«Два веронца» — одна из первых комедий Шекспира, написанная вскоре после «Укрощения строптивой». В ее лучших сценах появляется шут Лоне со своей собакой; Лоне то бранит пса, то увещевает, то защищает; пес же безмолвствует. Такое было свойственно интерлюдиям начала шестнадцатого века, в которые включали собак как комический элемент («props» — «подпорку»), и в этом смысле корни «Двух веронцев» уходят глубоко в старину. Пьеса довольно неровная, со слабой концовкой, но она пронизана комедийным духом, который сродни кривой усмешке шута. Не сохранилось никаких сведений о ее постановке; это заставило некоторых исследователей предположить, что пьесу играли в частных домах.
Однако это представляется маловероятным, оттого что грубые комические сцены явно предназначались для невзыскательного зрителя общественных театров: «Матушка плачет, отец рыдает, сестра причитает, работница воет, кошка ломает руки, весь наш дом в превеликом смятении, а этот жестокосердный пес хоть бы одну слезинку выронил. Он камень, настоящий булыжник, хуже собаки»[182]
.Кажется, будто это писалось наспех, — но все его ранние пьесы, ввиду обстоятельств того времени, созданы в том же духе. Как говорит один из персонажей, «отлично нагромождены слова, сеньоры, — и с такой скоростью!»[183]
Повторяются образы и сравнения; несоответствия и противоречия явно указывают на то, что текст написан в спешке или сочинялся урывками. Император вдруг становится герцогом, а два совсем разных персонажа получают одинаковые имена. В «Двух веронцах», где действие происходит в Милане, Спид говорит Лонсу: «Добро пожаловать в Падую!» Были попытки доказать, что легко отделяемые от текста комические отрывки о человеке и собаке написаны позднее. Более вероятно, что эти вставки предназначались для определенного комика — сразу приходит на ум Уилл Кемп, — и становится понятно, сколь далеко простирались шекспировские импровизации. Он приспосабливал свои пьесы к определенной актерской труппе. Одним из излюбленных трюков Кемпа было притвориться, что он мочится, как собака, подняв ногу, а затем сплясать свою знаменитую джигу.На раннюю датировку пьесы указывает и то, что Шекспир имитирует или заимствует отрывки у модных сочинителей пьес 1580-х годов. Он заимствует персонажей и диалоги у Джона Лили, романтический сюжет у Роберта Грина, строки у Томаса Кида. Можно не соглашаться с тем, что он насмехается над романтической драмой 1580-х, но в то же время многим ей обязан. «Два веронца» — продукт своего времени, но в пьесе заметно влияние «Аркадии» сэра Филипа Сидни, поэмы Артура Брука под названием «Трагическая история Ромео и Джульетты», «Искусства английской поэзии» Джорджа Путнема и куртуазной литературы, которой Шекспир, похоже, зачитывался. Есть даже некоторые свидетельства, указывающие на то, что он прочел в рукописи «Геро и Леандра» Марло.
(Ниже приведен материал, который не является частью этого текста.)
# Cardiolipin Biosynthesis CL(22:5(7Z,10Z,13Z,16Z,19Z)/18:1(9Z)/18:2(9Z,12Z)/18:2(9Z,12Z)) (SMP0241484)

Organism: Homo sapiens
Category: Metabolite Pathway / Metabolic

## Description
Cardiolipin (CL) is an important component of the inner mitochondrial membrane where it constitutes about 20% of the total lipid composition. It is essential for the optimal function of numerous enzymes that are involved in mitochondrial energy metabolism (Wikipedia). Cardiolipin biosynthesis occurs mainly in the mitochondria, but there also exists an alternative synthesis route for CDP-diacylglycerol that takes place in the endoplasmic reticulum. This second route may supplement this pathway. All membrane-localized enzymes are coloured dark green in the image. First, dihydroxyacetone phosphate (or glycerone phosphate) from glycolysis is used by the cytosolic enzyme glycerol-3-phosphate dehydrogenase [NAD(+)] to synthesize sn-glycerol 3-phosphate. Second, the mitochondrial outer membrane enzyme glycerol-3-phosphate acyltransferase esterifies an acyl-group to the sn-1 position of sn-glycerol 3-phosphate to form 1-acyl-sn-glycerol 3-phosphate (lysophosphatidic acid or LPA). Third, the enzyme 1-acyl-sn-glycerol-3-phosphate acyltransferase converts LPA into phosphatidic acid (PA or 1,2-diacyl-sn-glycerol 3-phosphate) by esterifying an acyl-group to the sn-2 position of the glycerol backbone. PA is then transferred to the inner mitochondrial membrane to continue cardiolipin synthesis. Fourth, magnesium-dependent phosphatidate cytidylyltransferase catalyzes the conversion of PA into CDP-diacylglycerol. Fifth, CDP-diacylglycerol--glycerol-3-phosphate 3-phosphatidyltransferase synthesizes phosphatidylglycerophosphate (PGP). Sixth, phosphatidylglycerophosphatase and protein-tyrosine phosphatase dephosphorylates PGP to form phosphatidylglycerol (PG). Last, cardiolipin synthase catalyzes the synthesis of cardiolipin by transferring a phosphatidyl group from a second CDP-diacylglycerol to PG. It requires a divalent metal cation cofactor.

## Reactions among these elements
1. Dihydroxyacetone phosphate + NADH => Glycerol 3-phosphate + NAD; catalysed by Glycerol-3-phosphate dehydrogenase [NAD(+)], cytoplasmic (GPD1)
2. Clupanodonoyl-CoA + Glycerol 3-phosphate => Coenzyme A + LysoPA(22:5(7Z,10Z,13Z,16Z,19Z)/0:0); catalysed by Glycerol-3-phosphate acyltransferase (GPAM)
3. LysoPA(22:5(7Z,10Z,13Z,16Z,19Z)/0:0) + Oleoyl-CoA => PA(22:5(7Z,10Z,13Z,16Z,19Z)/18:1(9Z)) + Coenzyme A; catalysed by 1-Acyl-sn-glycerol-3-phosphate acyltransferase epsilon (AGPAT5)
4. Cytidine triphosphate + PA(22:5(7Z,10Z,13Z,16Z,19Z)/18:1(9Z)) => Pyrophosphate + CDP-DG(22:5(7Z,10Z,13Z,16Z,19Z)/18:1(9Z)); catalysed by Phosphatidate cytidylyltransferase 2 (CDS2)
5. CDP-DG(22:5(7Z,10Z,13Z,16Z,19Z)/18:1(9Z)) + Glycerol 3-phosphate => PGP(22:5(7Z,10Z,13Z,16Z,19Z)/18:1(9Z)) + Cytidine monophosphate; catalysed by CDP-diacylglycerol--glycerol-3-phosphate 3-phosphatidyltransferase, mitochondrial (PGS1)

## Proteins
Glycerol-3-phosphate dehydrogenase [NAD(+)], cytoplasmic (GPD1, P21695); 1-Acyl-sn-glycerol-3-phosphate acyltransferase epsilon (AGPAT5, Q9NUQ2); Phosphatidate cytidylyltransferase 2 (CDS2, O95674); CDP-diacylglycerol--glycerol-3-phosphate 3-phosphatidyltransferase, mitochondrial (PGS1, Q32NB8); Phosphatidylglycerophosphatase and protein-tyrosine phosphatase 1 (PTPMT1, Q8WUK0); Cardiolipin synthase (CRLS1, Q9UJA2); Glycerol-3-phosphate acyltransferase

## Genes in the diagram
GPAM

## Metabolites
CDP-DG(18:2(9Z,12Z)/18:2(9Z,12Z)); CDP-DG(22:5(7Z,10Z,13Z,16Z,19Z)/18:1(9Z)); Clupanodonoyl-CoA; Coenzyme A; Cytidine monophosphate; Cytidine triphosphate; Dihydroxyacetone phosphate; Glycerol 3-phosphate; Hydrogen Ion; LysoPA(22:5(7Z,10Z,13Z,16Z,19Z)/0:0); NAD; NADH; Oleoyl-CoA; PA(22:5(7Z,10Z,13Z,16Z,19Z)/18:1(9Z)); PG(16:0/16:0); PGP(22:5(7Z,10Z,13Z,16Z,19Z)/18:1(9Z)); Phosphate; Pyrophosphate; Water

## References
PMID 16678169, PMID 21173190, PMID 22409430, PMID 18238778, PMID 16460752, PMID 24549054, PMID 7772607, PMID 14702039, PMID 17974005
  2-Furoyl-CoA <=> S-(5-Hydroxy-2-furoyl)-CoA. 2-Furoyl-CoA + Acceptor + H2O <=> S-(5-Hydroxy-2-furoyl)-CoA + Reduced acceptor (R02987, EC 1.3.99.8). Catalysed by 2-furoyl-CoA dehydrogenase large subunit: CJU94_33610; 2-furoyl-CoA dehydrogenase FAD binding subunit: CJU94_33605; 2-furoyl-CoA dehydrogenase 2Fe-2S iron sulfur subunit: CJU94_33600.
  2-Oxoglutaryl-CoA <=> 2-Oxoglutarate. 2-Oxoglutaryl-CoA + H2O <=> 2-Oxoglutarate + CoA (R10210). Catalysed by 2-oxoglutaroyl-CoA hydrolase: CJU94_33590.
  L-Rhamnose <=> L-Rhamnono-1,4-lactone. L-Rhamnose + NADP+ <=> L-Rhamnono-1,4-lactone + NADPH + H+ (R10788, EC 1.1.1.377, 1.1.1.378). Catalysed by L-rhamnose 1-dehydrogenase: CJU94_23860.
  5-Hydroxymethyl-2-furaldehyde <=> 2,5-Furandicarboxylate. 5-Hydroxymethyl-2-furaldehyde + 3 Oxygen + 2 H2O <=> 2,5-Furandicarboxylate + 3 Hydrogen peroxide (R10858, EC 1.1.3.47). Catalysed by 5-(hydroxymethyl)furfural/furfural oxidase: CJU94_31765, CJU94_33585.
  2,5-Furandicarboxylate <=> 2-Furoate. 2,5-Furandicarboxylate <=> 2-Furoate + CO2 (R10213). Catalysed by 2,5-furandicarboxylate decarboxylase 1: CJU94_33620; 2,5-furandicarboxylate decarboxylase 2: CJU94_33615, CJU94_39125.
  L-Rhamnose <=> L-Rhamnono-1,4-lactone. L-Rhamnose + NAD+ <=> L-Rhamnono-1,4-lactone + NADH + H+ (R10995, EC 1.1.1.378). Catalysed by L-rhamnose 1-dehydrogenase: CJU94_23860.
  2,4-Dimethylphenol <=> 4-Hydroxy-3-methylbenzaldehyde. 2,4-Dimethylphenol + 4 Oxidized azurin + H2O <=> 4-Hydroxy-3-methylbenzaldehyde + 4 Reduced azurin + 4 H+ (R11194, EC 1.17.9.1). Catalysed by 4-cresol dehydrogenase (hydroxylating) flavoprotein subunit: CJU94_16775, CJU94_37945, CJU94_37970, CJU94_39130, CJU94_39155.
  Oxamate <=> Ammonia + Oxalate. Oxamate + H2O <=> Oxalate + Ammonia (R11617, EC 3.5.1.126). Catalysed by oxamate amidohydrolase: CJU94_34305.
  3,24-Dioxocholest-4-en-26-oyl-CoA <=> 3-Oxochol-4-en-24-oyl-CoA. 3,24-Dioxocholest-4-en-26-oyl-CoA + CoA <=> 3-Oxochol-4-en-24-oyl-CoA + Propanoyl-CoA (R13467, EC 2.3.1.16). Catalysed by acetyl-CoA acyltransferase: CJU94_15355, CJU94_02945.
  3,22-Dioxochol-4-en-24-oyl-CoA <=> 3-Oxopregnene-20-carboxyl-CoA. 3,22-Dioxochol-4-en-24-oyl-CoA + CoA <=> 3-Oxopregnene-20-carboxyl-CoA + Acetyl-CoA (R13471, EC 2.3.1.16). Catalysed by acetyl-CoA acyltransferase: CJU94_15355, CJU94_02945.
  3-[(3aS,4S,5R,7aS)-5-Hydroxy-7a-methyl-1-oxooctahydro-1H-inden-4-yl]-3-oxopropanoyl-CoA <=> (3aS,4S,5R,7aS)-5-Hydroxy-7a-methyl-1-oxooctahydro-1H-indene-4-carboxyl-CoA + Acetyl-CoA. 3-[(3aS,4S,5R,7aS)-5-Hydroxy-7a-methyl-1-oxooctahydro-1H-inden-4-yl]-3-oxopropanoyl-CoA + CoA <=> (3aS,4S,5R,7aS)-5-Hydroxy-7a-methyl-1-oxooctahydro-1H-indene-4-carboxyl-CoA + Acetyl-CoA (R13479, EC 2.3.1.16). Catalysed by acetyl-CoA acyltransferase: CJU94_15355, CJU94_02945.
  9-Carboxy-6-methyl-3,7-dioxononanoyl-CoA <=> 7-Carboxy-4-methyl-5-oxoheptanoyl-CoA. 9-Carboxy-6-methyl-3,7-dioxononanoyl-CoA + CoA <=> 7-Carboxy-4-methyl-5-oxoheptanoyl-CoA + Acetyl-CoA (R13483, EC 2.3.1.16). Catalysed by acetyl-CoA acyltransferase: CJU94_15355, CJU94_02945.
  Guanidine <=> Carboxyguanidine. ATP + Guanidine + HCO3- <=> ADP + Orthophosphate + Carboxyguanidine (R13626, EC 6.3.4.26). Catalysed by urea/guanidine carboxylase: uca (CJU94_22275).

Other genes on the map:
  CJU94_14305: 5-dehydro-4-deoxy-D-glucuronate isomerase [K01815; EC 5.3.1.17]
  CJU94_24775: ribose ABC transporter [K02431; EC 5.1.3.29]
  fdx (CJU94_12245): ISC system 2Fe-2S type ferredoxin [K04755]
  CJU94_33030: ferredoxin [K04755]
  CJU94_33130: 2Fe-2S ferredoxin [K04755]
  CJU94_31260: calcium incorporation protein MxaA [K16256]
  CJU94_31265: MxaC protein [K16257]
  CJU94_31270: MxaK protein [K16258]
  CJU94_31275: MxaL protein [K16259]
  CJU94_22040: p-hydroxycinnamoyl CoA hydratase/lyase [K18383; EC 4.1.2.61]

Modules complete in this genome:
  Pentose phosphate pathway (Pentose phosphate cycle) (M00004)
  Pentose phosphate pathway, oxidative phase, glucose-6P => ribulose-5P (M00006)
  Pentose phosphate pathway, non-oxidative phase, fructose-6P => ribose-5P (M00007)
  Entner-Doudoroff pathway, glucose-6P => glyceraldehyde-3P + pyruvate (M00008)
  Assimilatory sulfate reduction, sulfate => H2S (M00176)
  Homoprotocatechuate degradation, homoprotocatechuate => 2-oxohept-3-enedioate (M00533)
  Naphthalene degradation, naphthalene => salicylate (M00534)
  Benzoate degradation, cyclohexanecarboxylic acid =>pimeloyl-CoA (M00540)
  Trans-cinnamate degradation, trans-cinnamate => acetyl-CoA (M00545)
  Benzene degradation, benzene => catechol (M00548)
  Benzoate degradation, benzoate => catechol / methylbenzoate => methylcatechol (M00551)
  Catechol ortho-cleavage, catechol => 3-oxoadipate (M00568)
  Catechol meta-cleavage, catechol => acetyl-CoA / 4-methylcatechol => propanoyl-CoA (M00569)
  Phosphate acetyltransferase-acetate kinase pathway, acetyl-CoA => acetate (M00579)
  CAM (Crassulacean acid metabolism), dark (M00168)
  Salicylate degradation, salicylate => gentisate (M00638)
  Reductive pentose phosphate cycle (Calvin cycle) (M00165)
  Nitrogen fixation, nitrogen => ammonia (M00175)
  Methylcitrate cycle (M00982)
AGORA2 Campylobacter coli Z163: Glycolysis/gluconeogenesis
Organism: Campylobacter coli Z163
21 reactions and 22 genes.

1. alcohol dehydrogenase (ethanol) (ALCD2x), EC 1.1.1.1, 1.1.1.71
   Ethanol + NAD+ <-> Acetaldehyde + H+ + NADH  (cytosol)
   Genes: (CCO100_RS05890 or WP_002786559.1) or (WP_002786559.1 or CCO100_RS05890)
   Rhea 25293; KEGG R00754; MetaNetX MNXR95725

2. Aldehyde Dehydrogenase (Acetaldehyde, NAD) (ALDD2x), EC 1.2.1.3, 1.2.1.5
   Acetaldehyde + H2O + NAD+ -> Acetate + 2 H+ + NADH  (cytosol)
   Genes: aldA
   Rhea 25297; KEGG R00710; MetaNetX MNXR95749

3. Acetyl Coenzyme A Synthetase (ACS), EC 6.2.1.1
   Acetate + ATP + CoA -> Acetyl-CoA + AMP + Diphosphate  (cytosol)
   Genes: CCO100_RS05815 or CCO100_RS07940 or WP_002779507.1
   Rhea 23179; KEGG R00235; MetaNetX MNXR95413

4. Enolase (ENO), EC 4.2.1.11
   D-Glycerate 2-phosphate <-> H2O + Phosphoenolpyruvate  (cytosol)
   Genes: 887314.3.384_3.peg
   Rhea 10167; KEGG R00658; MetaNetX MNXR97932

5. Pyruvate Kinase (PYK), EC 2.7.1.40
   ADP + H+ + Phosphoenolpyruvate -> ATP + Pyruvate  (cytosol)
   Genes: 887314.3.57_36.peg
   Rhea 18160; KEGG R00200; MetaNetX MNXR103371

6. L-Lactate Dehydrogenase (LDH_L), EC 1.1.1.27
   L-lactate + NAD+ <-> H+ + NADH + Pyruvate  (cytosol)
   Genes: CCO100_RS02855 or CCO100_RS02855
   Rhea 23447; KEGG R00703; MetaNetX MNXR101040

7. phosphoenolpyruvate synthase (PPS), EC 2.7.9.2
   ATP + H2O + Pyruvate -> AMP + 2 H+ + Phosphoenolpyruvate + phosphate  (cytosol)
   Genes: CCO100_RS05165
   MetaNetX MNXR4414

8. Fructose-Bisphosphate Aldolase (FBA), EC 4.1.2.13
   D-Fructose 1,6-bisphosphate <-> Dihydroxyacetone phosphate + Glyceraldehyde 3-phosphate  (cytosol)
   Genes: 887314.3.996_5.peg
   Rhea 14732; KEGG R01068; MetaNetX MNXR99459

9. Triose-Phosphate Isomerase (TPI), EC 5.3.1.1
   Dihydroxyacetone phosphate <-> Glyceraldehyde 3-phosphate  (cytosol)
   Genes: 887314.3.469_45.peg
   KEGG R01015; MetaNetX MNXR104918

10. Glyceraldehyde-3-Phosphate Dehydrogenase (GAPD), EC 1.2.1.12, 1.2.1.59
   Glyceraldehyde 3-phosphate + NAD+ + phosphate <-> 3-Phospho-D-glyceroyl phosphate + H+ + NADH  (cytosol)
   Genes: 887314.3.467_11.peg
   Rhea 10303; KEGG R01061; MetaNetX MNXR100040

11. Diphosphoglyceromutase (DPGM), EC 5.4.2.4
   3-Phospho-D-glyceroyl phosphate <-> 2,3-bisphosphonato-D-glycerate(5-) + H+  (cytosol)
   Genes: CCO100_RS06450
   MetaNetX MNXR97765

12. D-Glyceraldehyde-3-phosphate:NADP+ oxidoreductase(phosphorylating) (GAPD_NADP), EC 1.2.1.13, 1.2.1.59
   Glyceraldehyde 3-phosphate + NADP+ + phosphate <-> 3-Phospho-D-glyceroyl phosphate + H+ + NADPH  (cytosol)
   Genes: 887314.3.842_12.peg
   MetaNetX MNXR50925

13. Phosphoglycerate Kinase (PGK), EC 2.7.2.3
   3-Phospho-D-glycerate + ATP <-> 3-Phospho-D-glyceroyl phosphate + ADP  (cytosol)
   Genes: 887314.3.468_30.peg
   Rhea 14804; KEGG R01512; MetaNetX MNXR102538

14. Fructose-Bisphosphatase (FBP), EC 3.1.3.11
   D-Fructose 1,6-bisphosphate + H2O -> D-Fructose 6-phosphate + phosphate  (cytosol)
   Genes: 887314.3.1558_8.peg
   MetaNetX MNXR99465

15. beta-D-Glucose 6-phosphate ketol-isomerase (G6PI3), EC 5.3.1.9
   beta-D-glucose 6-phosphate <-> D-Fructose 6-phosphate  (cytosol)
   Genes: CCO100_RS05805 or WP_002785824.1
   MetaNetX MNXR82946

16. Glucose-6-Phosphate Isomerase (PGI), EC 5.3.1.9
   D-Glucose 6-phosphate <-> D-Fructose 6-phosphate  (cytosol)
   Genes: 887314.3.598_27.peg
   MetaNetX MNXR102535

17. Phosphofructokinase (PFK_2), EC 2.7.1.11
   ATP + D-Tagatose 6-phosphate -> ADP + H+ + D-Tagatose 1,6-biphosphate  (cytosol)
   Genes: WP_002786266.1
   MetaNetX MNXR4173

18. Phosphoglycerate Mutase (PGM), EC 5.4.2.1, 5.4.2.11, 5.4.2.12
   D-Glycerate 2-phosphate <-> 3-Phospho-D-glycerate  (cytosol)
   Genes: 887314.3.1691_34.peg
   Rhea 15904; KEGG R01518; MetaNetX MNXR102547

19. Phosphoglucomutase (PGMT), EC 5.4.2.2, 5.4.2.5, 5.4.2.8
   D-Glucose 1-phosphate <-> D-Glucose 6-phosphate  (cytosol)
   Genes: CCO100_RS06450
   KEGG R08639; MetaNetX MNXR102548

20. alpha-D-Glucose 6-phosphate ketol-isomerase (G6PI), EC 5.3.1.9
   D-Glucose 6-phosphate <-> beta-D-glucose 6-phosphate  (cytosol)
   Genes: CCO100_RS05805 or WP_002785824.1
   MetaNetX MNXR69084

21. D-Glyceraldehyde:NAD+ Oxidoreductase Ec:1.2.1.3 (r0392)
   D-Glyceraldehyde + H2O + NAD+ <-> D-glycerate + 2 H+ + NADH  (cytosol)
   Genes: aldA
   MetaNetX MNXR2740
143. glycolate transport via proton symport, reversible (periplasm) (GLYCLTt2rpp)
   Glycolate [periplasm] + H+ [periplasm] <=> Glycolate [cytosol] + H+ [cytosol]
   Genes: ECUMN_3450

144. glycolate transport via sodium symport (periplasm) (GLYCLTt4pp)
   Glycolate [periplasm] + Sodium [periplasm] => Glycolate [cytosol] + Sodium [cytosol]
   Genes: ECUMN_4603

145. glycerol transport via channel (periplasm) (GLYCtpp)
   Glycerol [cytosol] <=> Glycerol [periplasm]
   Genes: ECUMN_4455 or spontaneous

146. glycine transport in via proton symport (periplasm) (GLYt2pp)
   Glycine [periplasm] + H+ [periplasm] => Glycine [cytosol] + H+ [cytosol]
   Genes: ECUMN_4743

147. glycine transport in via sodium symport (periplasm) (GLYt4pp)
   Glycine [periplasm] + Sodium [periplasm] => Glycine [cytosol] + Sodium [cytosol]
   Genes: ECUMN_0007

148. guanosine transport in via proton symport (periplasm) (GSNt2pp)
   Guanosine [periplasm] + H+ [periplasm] => Guanosine [cytosol] + H+ [cytosol]
   Genes: ECUMN_3319

149. guanine transport in via proton symport (periplasm) (GUAt2pp)
   Guanine [periplasm] + H+ [periplasm] => Guanine [cytosol] + H+ [cytosol]
   Genes: ECUMN_4170

150. Guanine transport via diffusion (periplasm) (GUAtpp)
   Guanine [periplasm] <=> Guanine [cytosol]

151. H2O transport via diffusion (periplasm) (H2Otpp)
   H2O [periplasm] <=> H2O [cytosol]
   Genes: spontaneous or ECUMN_1070

152. h2s transport (periplasm) (H2St1pp)
   Hydrogen sulfide [cytosol] => Hydrogen sulfide [periplasm]
   Genes: spontaneous

153. hydrogen transport diffusion (periplasm) (H2tpp)
   H2 [periplasm] <=> H2 [cytosol]
   Genes: spontaneous

154. 3-hydroxycinnamic acid transport via proton symport, reversible (periplasm) (HCINNMt2rpp)
   3-hydroxycinnamic acid [periplasm] + H+ [periplasm] <=> 3-hydroxycinnamic acid [cytosol] + H+ [cytosol]
   Genes: ECUMN_0396

155. hexanoate transport via proton symport, reversible (periplasm) (HEXt2rpp)
   H+ [periplasm] + Hexanoate (n-C6:0) [periplasm] <=> H+ [cytosol] + Hexanoate (n-C6:0) [cytosol]
   Genes: ECUMN_2561

156. L-histidine transport via ABC system (periplasm) (HISabcpp), EC 3.6.3.21
   ATP [cytosol] + H2O [cytosol] + L-Histidine [periplasm] => ADP [cytosol] + H+ [cytosol] + L-Histidine [cytosol] + Phosphate [cytosol]
   Genes: ECUMN_2649 and ECUMN_2647 and ECUMN_2646 and ECUMN_2648

157. L-histidine reversible transport via proton symport (periplasm) (HISt2rpp)
   H+ [periplasm] + L-Histidine [periplasm] <=> H+ [cytosol] + L-Histidine [cytosol]
   Genes: ECUMN_0109

158. L-homoserineserine efflux via proton symport (HOMt2pp)
   H+ [periplasm] + L-Homoserine [cytosol] => H+ [cytosol] + L-Homoserine [periplasm]
   Genes: ECUMN_0957 or ECUMN_4350

159. 3-(3-hydroxyphenyl)propionate transport via proton symport, reversible (periplasm) (HPPPNt2rpp)
   3-(3-hydroxy-phenyl)propionate [periplasm] + H+ [periplasm] <=> 3-(3-hydroxy-phenyl)propionate [cytosol] + H+ [cytosol]
   Genes: ECUMN_0396

160. Hypoxanthine transport (periplasm) (HYXNtpp)
   Hypoxanthine [periplasm] <=> Hypoxanthine [cytosol]

161. L-idonate transport via proton symport, reversible (periplasm) (IDONt2rpp), EC 3.6.3
   H+ [periplasm] + L-Idonate [periplasm] <=> H+ [cytosol] + L-Idonate [cytosol]
   Genes: ECUMN_4797

162. L-isoleucine transport via ABC system (periplasm) (ILEabcpp)
   ATP [cytosol] + H2O [cytosol] + L-Isoleucine [periplasm] => ADP [cytosol] + H+ [cytosol] + L-Isoleucine [cytosol] + Phosphate [cytosol]
   Genes: ECUMN_3916 and ECUMN_3917 and ECUMN_3919 and ECUMN_3922 and ECUMN_3918

163. L-isoleucine reversible transport via proton symport (periplasm) (ILEt2rpp)
   H+ [periplasm] + L-Isoleucine [periplasm] <=> H+ [cytosol] + L-Isoleucine [cytosol]
   Genes: ECUMN_0438

164. Na+/myo-inositol symporter (periplasm) (INOSTt4pp)
   myo-Inositol [periplasm] + Sodium [periplasm] => myo-Inositol [cytosol] + Sodium [cytosol]
   Genes: ECUMN_4211

165. inosine transport in via proton symport (periplasm) (INSt2pp)
   H+ [periplasm] + Inosine [periplasm] => H+ [cytosol] + Inosine [cytosol]
   Genes: ECUMN_3319

166. isethionate transport via ABC system (periplasm) (ISETACabcpp)
   ATP [cytosol] + H2O [cytosol] + Isethionic acid [periplasm] => ADP [cytosol] + H+ [cytosol] + Isethionic acid [cytosol] + Phosphate [cytosol]
   Genes: (ECUMN_0405 and ECUMN_0406 and ECUMN_0407) or (ECUMN_1132 and ECUMN_1129 and ECUMN_1130)

167. KDO(2)-lipid IV A transport via ABC system (periplasm) (K2L4Aabcpp)
   ATP [cytosol] + H2O [cytosol] + KDO(2)-lipid IV(A) [cytosol] => ADP [cytosol] + H+ [cytosol] + KDO(2)-lipid IV(A) [periplasm] + Phosphate [cytosol]
   Genes: ECUMN_1107

168. L-alanyl-D-glutamate transport in via proton symport (periplasm) (LALADGLUtpp)
   L-alanine-D-glutamate [periplasm] + H+ [periplasm] => L-alanine-D-glutamate [cytosol] + H+ [cytosol]
   Genes: ECUMN_1925 or ECUMN_3981 or ECUMN_4664 or ECUMN_0787
ILE_Ltex: L-isoleucine diffusion extracellular to periplasm | L-isoleucine [extracellular space] <=> L-isoleucine [periplasm] | several | - | - | -
ILEabcpp: L-isoleucine transport via ABC system, periplasmatic | ATP [cytosol] + H2O [cytosol] + L-isoleucine [periplasm] => ADP [cytosol] + H+ [cytosol] + L-isoleucine [cytosol] + phosphate [cytosol] | several | - | - | -
ILEt2rpp: L-isoleucine reversible transport via proton symport, periplasmatic | H+ [periplasm] + L-isoleucine [periplasm] <=> H+ [cytosol] + L-isoleucine [cytosol] | several | - | - | -
IMN_GLCtex: Indomethacin Glucuronide diffusion extracellular to periplasm | Indomethacin Glucuronide [extracellular space] <=> Indomethacin Glucuronide [periplasm] | several | - | - | -
IMN_GLCt2pp: Glucuronate transport in via proton symport Indomethacin Glucuronide, periplasmatic | H+ [periplasm] + Indomethacin Glucuronide [periplasm] => H+ [cytosol] + Indomethacin Glucuronide [cytosol] | several | - | - | -
IMNtepp: beta-glucuronidase reaction product export Indomethacin, periplasmatic | Indomethacin [cytosol] => Indomethacin [periplasm] | several | - | - | -
IMNtex: Indomethacin diffusion extracellular to periplasm | Indomethacin [extracellular space] <=> Indomethacin [periplasm] | several | - | - | -
IND3ACtex: indole-3-acetate diffusion extracellular to periplasm | indole-3-acetate [extracellular space] <=> indole-3-acetate [periplasm] | several | - | - | -
IND3ACt2rpp: Indole-3-acetate transport in via proton symport reversible, periplasmatic | H+ [periplasm] + indole-3-acetate [periplasm] <=> H+ [cytosol] + indole-3-acetate [cytosol] | several | - | - | -
INDOLEtex: Indole diffusion extracellular to periplasm | Indole [extracellular space] <=> Indole [periplasm] | several | - | - | -
INDOLEt2rpp: Indole transport via proton symport, reversible, periplasmatic | H+ [periplasm] + Indole [periplasm] <=> H+ [cytosol] + Indole [cytosol] | several | - | - | -
INStex: Inosine diffusion extracellular to periplasm | Inosine [extracellular space] <=> Inosine [periplasm] | several | - | - | -
INSt2pp: Inosine Transport in via Proton Symport, Reversible, periplasmatic | H+ [periplasm] + Inosine [periplasm] <=> H+ [cytosol] + Inosine [cytosol] | several | - | - | -
INV_M1tex: Indanyl Glucuronide M1 diffusion extracellular to periplasm | Indanyl Glucuronide M1 [extracellular space] <=> Indanyl Glucuronide M1 [periplasm] | several | - | - | -
iCbes, Genome-scale metabolic model of Cladicellulosiruptor bescii (zhanglab/GEM-iCbes): "Vitamin B6 metabolism"
Organism: an organism or community that the file does not name
5 reactions and 5 genes.

1. Pyridoxamine-5'-phosphate:2-oxoglutarate aminotransferase (D-glutamate-forming) (R01580), EC 2.6.1.54
   2-Oxoglutarate + Pyridoxamine phosphate <=> Pyridoxal phosphate + D-Glutamate  (cytosol)
   Genes: Athe_1910

2. pyridoxamine:2-oxoglutarate aminotransferase (R05839), EC 2.6.1.54
   2-Oxoglutarate + Pyridoxamine <=> D-Glutamate + Pyridoxal  (cytosol)
   Genes: Athe_1910

3. O-Phospho-4-hydroxy-L-threonine:2-oxoglutarate aminotransferase (R05085), EC 2.6.1.52
   2-Oxoglutarate + O-Phospho-4-hydroxy-L-threonine <=> L-Glutamate + 2-Oxo-3-hydroxy-4-phosphobutanoate  (cytosol)
   Genes: Athe_2126

4. O-Phospho-4-hydroxy-L-threonine phospho-lyase (adding water) (R05086), EC 4.2.3.1
   H2O + O-Phospho-4-hydroxy-L-threonine <=> Orthophosphate + 4-Hydroxy-L-threonine  (cytosol)
   Genes: Athe_0655

5. D-ribulose 5-phosphate,D-glyceraldehyde 3-phosphate pyridoxal 5'-phosphate-lyase (R07456), EC 4.3.3.6
   L-Glutamine + D-Glyceraldehyde 3-phosphate + D-Ribulose 5-phosphate => 3 H2O + Orthophosphate + Pyridoxal phosphate + L-Glutamate + H+  (cytosol)
   Genes: Athe_1908 and Athe_1909

Genes: Athe_1910, Athe_2126, Athe_0655, Athe_1908, Athe_1909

Как видно из пьесы, молодой писатель неравнодушен к музыке, в которой выказывает определенные познания, и уже' увлечен сонетной формой. Существуют и другие отчетливо заметные стороны шекспировского творчества — вернее, особенности, которые позже признали шекспировскими. Он помещает фарс и трагедию столь близко друг к другу, что они в конечном счете становятся неразделимы; любовника на сцене сменяет шут, и привязанность Лонса к своей собаке кажется сильнее, чем страсть романтических героев-соперников к возлюбленной. В пьесе представлены все формы человеческого опыта, но Шекспир предпочитает принижать героику и романтику с помощью откровенной комедии. Приходится признать, что он был совершенно лишен сентиментальности. В «Двух веронцах» к тому же и события реальной жизни переплетаются с игровыми трюками; здесь, в первый раз в шекспировских пьесах, появляется фигура девочки, переодетой в мальчика, — весьма характерная примета его дальнейшего творчества. Пьеса содержит огромный словарный запас, главные герои пробуют самые разные формы обращений с единственной целью — показать мастерство автора. Она демонстрирует беспредельную изобретательность и богатство языка, насыщенного остротами и рифмами. Ни один из современных Шекспиру писателей не был столь свободен и разнообразен.
Здесь, как и в «Тите Андронике», мы встречаем ростки или зародыши его будущих работ. Шекспир сопоставляет герцогский двор и лес, расширяя английские подмостки далеко за границы единого времени и пространства. Сцена тайного бегства предвосхищает «Ромео и Джульетту». Некоторые элементы шекспировского воображения остаются неизменными.